By the Time You See Inflation, It’s Already Too Late
The Big Picture — Because Inflation Doesn’t Start in the Grocery Aisle
By Jason Perz
January 6, 2026
Inflation never starts where people think it does.
It doesn’t start at the checkout line. It doesn’t start with sticker shock. It starts quietly, in currencies and rates.
That’s where we are right now.
The U.S. dollar is rolling over into a weak-dollar regime, and the yield curve is steepening. Historically, that combination has been one of the cleanest early signals for future inflation pressure — not headline CPI blowing out tomorrow morning, but structural inflation building beneath the surface.

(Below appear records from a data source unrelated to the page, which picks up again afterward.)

One subsystem of filtered-Reactions.tbl (DriesClose/Validation-PaRMMoSaHN), a genome-scale metabolic model of an organism or community that the file does not name: 6 reactions and 2 genes.

1. 3alpha-Hydroxy-5beta-cholanate:NAD+ oxidoreductase, EC 1.1.1.52
   NAD + Lithocholate ⇌ H+ + NADH + 3-Oxo-5beta-cholanate  (cytosol)
   Genes: EABAIN_05235

2. 3,7,12-trioxo-5beta-cholanate dehydrogenase, EC 1.1.1.52
   NAD + Cholate ⇌ H+ + NADH + (5beta,7alpha,12alpha)-7,12-dihydroxy-3-oxocholan-24-oate  (cytosol)
   Genes: EABAIN_05235

3. rxn43871_c0, EC 1.3.1.114
   H+ + NADH + 12-alpha-hydroxy-3 oxochol-4-enoate → NAD + (5beta,12alpha)-12-hydroxy-3-oxocholan-24-oate  (cytosol)
   Genes: EABAIN_01490

4. 3alpha-hydroxycholanate dehydrogenase (NAD+) utilizing DCA
   NAD + Deoxycholate ⇌ H+ + NADH + (5beta,12alpha)-12-hydroxy-3-oxocholan-24-oate  (cytosol)
   Genes: EABAIN_05235

5. 3-alpha hydroxysteroid dehydrogenase, NAD+ dependent, EC 1.1.1.52
   NAD [cytosol] + Cholate [extracellular space] ⇌ H+ [cytosol] + NADH [cytosol] + (5beta,7alpha,12alpha)-7,12-dihydroxy-3-oxocholan-24-oate [extracellular space]
   Genes: EABAIN_05235

6. 3-dehydro-bile acid Δ4,6-reductase, EC 1.3.1.114
   H+ + NADH + 3-oxochol-4-en-24-oate-c0 → NAD + 3-Oxo-5beta-cholanate  (cytosol)
   Genes: EABAIN_01490

Subsystem: bile acid 7beta-dehydroxylation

This is why we keep repeating the same message, even when it’s uncomfortable:
We are in a sticky inflationary environment — not yet a headline inflation environment.

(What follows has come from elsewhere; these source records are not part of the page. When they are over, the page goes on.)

Valine, leucine and isoleucine biosynthesis in Isoalcanivorax pacificus W11-5
Subsystem of KBase model GCF_000299335.2, a genome-scale metabolic model of Isoalcanivorax pacificus W11-5. It holds 8 reactions and 7 genes.
The model file names no subsystems; reactions are grouped by the subsystem or pathway that their identifiers have in BiGG, VMH, KEGG or MetaCyc.

- H2O + Acetyl-CoA + 3-Methyl-2-oxobutanoate -> CoA + H+ + 2-Isopropylmalate in the cytosol. acetyl-CoA:3-methyl-2-oxobutanoate C-acetyltransferase (thioester-hydrolysing, carboxymethyl-forming) (EC 2.3.3.13, 4.1.3.12), encoded by S7S_RS01925.
- 2-Isopropylmalate <-> H2O + 2-Isopropylmaleate in the cytosol. 2-Isopropylmalate hydro-lyase (EC 4.2.1.33), encoded by S7S_RS08235 or S7S_RS08230 or (S7S_RS08230 and S7S_RS08235).
- 3-Isopropylmalate <-> H2O + 2-Isopropylmaleate in the cytosol. 3-Isopropylmalate hydro-lyase (EC 4.2.1.33), encoded by S7S_RS08235 or S7S_RS08230 or (S7S_RS08230 and S7S_RS08235).
- 2-Aceto-2-hydroxybutanoate <-> (R)-3-Hydroxy-3-methyl-2-oxopentanoate in the cytosol. (S)-2-Aceto-2-hydroxybutanoate:NADP+ oxidoreductase (isomerizing) (EC 1.1.1.86, 5.4.99.3), encoded by S7S_RS03455.
- NADP + 2,3-Dihydroxy-3-methylvalerate <-> NADPH + H+ + (R)-3-Hydroxy-3-methyl-2-oxopentanoate in the cytosol. (R)-2,3-Dihydroxy-3-methylpentanoate:NADP+ oxidoreductase (isomerizing) (EC 1.1.1.86), encoded by S7S_RS03455.
- NAD + 3-Isopropylmalate <-> NADH + H+ + 2-isopropyl-3-oxosuccinate in the cytosol. 3-Isopropylmalate:NAD+ oxidoreductase (EC 1.1.1.85), encoded by S7S_RS03635 and S7S_RS08240.
- 2,3-Dihydroxy-3-methylvalerate -> H2O + 3MOP in the cytosol. (R)-2,3-Dihydroxy-3-methylpentanoate hydro-lyase (EC 4.2.1.9), encoded by S7S_RS02210.
- NADP + 2,3-Dihydroxy-isovalerate <-> NADPH + H+ + 2-Oxo-3-hydroxyisovalerate in the cytosol. (R)-2,3-Dihydroxy-3-methylbutanoate:NADP+ oxidoreductase (isomerizing) (EC 1.1.1.86), encoded by S7S_RS03455.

And that distinction matters more than most people realize.
One Chart That Explains the Regime Shift
This single chart tells you almost everything you need to know about where we are in the cycle.
Every major inflationary and commodity-driven regime of the last 40+ years shares the same fingerprint: a weakening U.S. dollar paired with a steepening yield curve.

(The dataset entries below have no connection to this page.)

Path2Models BMID000000141726: Reactions with no subsystem (part 3 of 5)
Organism: Bacteroides thetaiotaomicron (strain ATCC 29148 / DSM 2079 / NCTC 10582 / E50 / VPI-5482)
588 reactions and 665 genes.

- a 1,2-diacylglycerol-3-phosphate + holo-[acyl-carrier protein] ⇌ 1-acyl-sn-glycerol 3-phosphate + a 2,3,4-saturated fatty acyl-[acp] in the intracellular. MNXR63931_i (EC 2.3.1.51), encoded by MetaCyc_GJXV_244_MONOMER.
- CO(2) + a 3-oxoacyl-[acp] + holo-[acyl-carrier protein] ⇌ a 2,3,4-saturated fatty acyl-[acp] + a malonyl-[acp] in the intracellular. MNXR36837_i (EC 2.3.1.41), encoded by MetaCyc_GJXV_3423_MONOMER or MetaCyc_GJXV_123_MONOMER or MetaCyc_GJXV_3908_MONOMER.
- a 3-oxo-glutaryl-[acp] methyl ester + CoA + CO(2) ⇌ a malonyl-[acp] + malonyl-CoA methyl ester in the intracellular. MNXR62388_i (EC 2.3.1.180), encoded by MetaCyc_GJXV_3908_MONOMER.
- a cis-delta15-C34:1-[acp] + a malonyl-[acp] ⇌ a cis-delta17-3-oxo-C36:1-[acp] + CO(2) + holo-[acyl-carrier protein] in the intracellular. MNXR64084_i (EC 2.3.1.41), encoded by MetaCyc_GJXV_123_MONOMER or MetaCyc_GJXV_3908_MONOMER.
- a cis-delta13-C32:1-[acp] + a malonyl-[acp] ⇌ a cis-delta15-3-oxo-C34:1-[acp] + CO(2) + holo-[acyl-carrier protein] in the intracellular. MNXR64047_i (EC 2.3.1.41), encoded by MetaCyc_GJXV_123_MONOMER or MetaCyc_GJXV_3908_MONOMER.
- a cis-delta5-C24:1-[acp] + a malonyl-[acp] ⇌ a cis-delta7-3-oxo-C26:1-[acp] + CO(2) + holo-[acyl-carrier protein] in the intracellular. MNXR64045_i (EC 2.3.1.41), encoded by MetaCyc_GJXV_123_MONOMER or MetaCyc_GJXV_3908_MONOMER.
- a cis-docos-3-enoyl-[acp] + a malonyl-[acp] ⇌ a cis-delta5-3-oxo-C24:1-[acp] + CO(2) + holo-[acyl-carrier protein] in the intracellular. MNXR64038_i (EC 2.3.1.41), encoded by MetaCyc_GJXV_123_MONOMER or MetaCyc_GJXV_3908_MONOMER.
- a cis-delta11-C30:1-[acp] + a malonyl-[acp] ⇌ a cis-delta13-3-oxo-C32:1-[acp] + CO(2) + holo-[acyl-carrier protein] in the intracellular. MNXR64034_i (EC 2.3.1.41), encoded by MetaCyc_GJXV_123_MONOMER or MetaCyc_GJXV_3908_MONOMER.
- a cis-delta7-C26:1-[acp] + a malonyl-[acp] ⇌ a cis-delta9-3-oxo-C28:1-[acp] + CO(2) + holo-[acyl-carrier protein] in the intracellular. MNXR64033_i (EC 2.3.1.41), encoded by MetaCyc_GJXV_123_MONOMER or MetaCyc_GJXV_3908_MONOMER.
- a cis-delta11-3-oxo-C30:1-[acp] + CO(2) + holo-[acyl-carrier protein] ⇌ a cis-delta9-C28:1-[acp] + a malonyl-[acp] in the intracellular. MNXR64020_i (EC 2.3.1.41), encoded by MetaCyc_GJXV_123_MONOMER or MetaCyc_GJXV_3908_MONOMER.
- CoA + CO(2) + a 3-oxo-behenoyl-[acp] ⇌ icosanoyl-CoA(4-) + a malonyl-[acp] in the intracellular. MNXR24531_i (EC 2.3.1.41), encoded by MetaCyc_GJXV_3423_MONOMER or MetaCyc_GJXV_123_MONOMER or MetaCyc_GJXV_3908_MONOMER.
- a cis-delta19-C38:1-[acp] + a malonyl-[acp] ⇌ a cis-delta21-3-oxo-C40:1-[acp] + CO(2) + holo-[acyl-carrier protein] in the intracellular. MNXR64018_i (EC 2.3.1.41), encoded by MetaCyc_GJXV_123_MONOMER or MetaCyc_GJXV_3908_MONOMER.
- a cis-delta17-C36:1-[acp] + a malonyl-[acp] ⇌ a cis-delta19-3-oxo-C38:1-[acp] + CO(2) + holo-[acyl-carrier protein] in the intracellular. MNXR64009_i (EC 2.3.1.41), encoded by MetaCyc_GJXV_123_MONOMER or MetaCyc_GJXV_3908_MONOMER.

That’s not theory. That’s history.
On the top panel, you can see long stretches of dollar strength. Those periods consistently line up with tightening financial conditions, restricted liquidity, and commodity underperformance. When the dollar is strong, capital hides. Growth slows. Real assets stall.
But when the dollar rolls over and begins to trend lower, the regime flips.
Currencies set the price of everything. When the reserve currency weakens, hard assets don’t need a surge in demand to move higher — they simply reprice because the measuring stick is shrinking. Inflation doesn’t explode all at once. It seeps.
Now look at the bottom panel.
The 3-month vs. 10-year yield curve tells the same story from a different angle. For years, the curve was inverted — tight money, restrictive policy, deflation fears. That phase is ending.
As the curve steepens:
Liquidity conditions improve
Credit creation restarts
Capital moves out the risk curve
Real assets begin to outperform financial assets
Historically, this turn in the yield curve leads commodity cycles. It always has. Markets move first. The data follows later.
This is why waiting for CPI confirmation is how investors get blindsided.
Inflation doesn’t start in the grocery aisle.
It starts here — in currencies and rates.
And right now, both are telling you the same thing:
The regime is changing.
Why CPI Doesn’t See What’s Coming
This is the part almost nobody explains honestly.
The inflation indexes are not weighted toward the commodities that actually sit at the foundation of the modern economy.
Let’s be explicit:
Gold & Silver Monetary metals. Not meaningfully weighted.
Copper Used in power grids, AI infrastructure, EVs, electronics, housing. Not directly weighted.
Aluminum & Steel Core industrial inputs. Not directly weighted.
The only major commodity that shows up directly and meaningfully?
Gasoline.
That’s it.
So when copper, steel, and aluminum surge — CPI barely moves. Those costs don’t vanish. They simply take time to filter through cars, appliances, electronics, housing materials, and capital equipment.
Inflation doesn’t hit instantly.
It moves through the system in waves.
And When Something Shows Up Too Loudly… They Remove It
If a commodity starts influencing CPI too much, it doesn’t get debated.
It gets reweighted away.
Coffee is the most recent example. After a major price spike, its weighting was reduced so aggressively that it barely registers in CPI anymore. Other commodities have quietly disappeared entirely over the decades.
This isn’t accidental. It’s how inflation stays “contained” on paper.
Which is exactly why people who watch indexes instead of price get blindsided every cycle.
CRB + Yield Curve = The Commodity Signal
Now look at the CRB Index chart alongside the yield curve.
The CRB is heavily energy-weighted. That matters.
Historically:
When the yield curve bottoms and turns higher
And the dollar weakens
The CRB follows — not immediately, but decisively
Right now, the CRB is consolidating just below major resistance, while the yield curve has already turned up to its highest level since 2022.
That setup doesn’t scream “deflation.”
It whispers “next leg higher.”
Energy is the missing piece — and that’s exactly what could wake up.
Why This Matters Before CPI Moves
People always ask the same question:
“If inflation is coming, why don’t we see it yet?”
Because inflation is a process, not an event.
It starts in currencies
Then rates
Then commodities
Then producers
Then finished goods
Then consumers
By the time CPI reflects it, the opportunity is gone.
Markets don’t wait for permission from economic releases.
They move ahead of them.
The Takeaway
A weak dollar.
A steepening yield curve.
A surging metals and mining complex.
A commodity index pressing higher.
Energy quietly positioning to follow.
This is how inflationary cycles begin — not loudly, but structurally.
Headline inflation will get the attention later.
Positioning happens now.
The grocery aisle is the last place inflation shows up.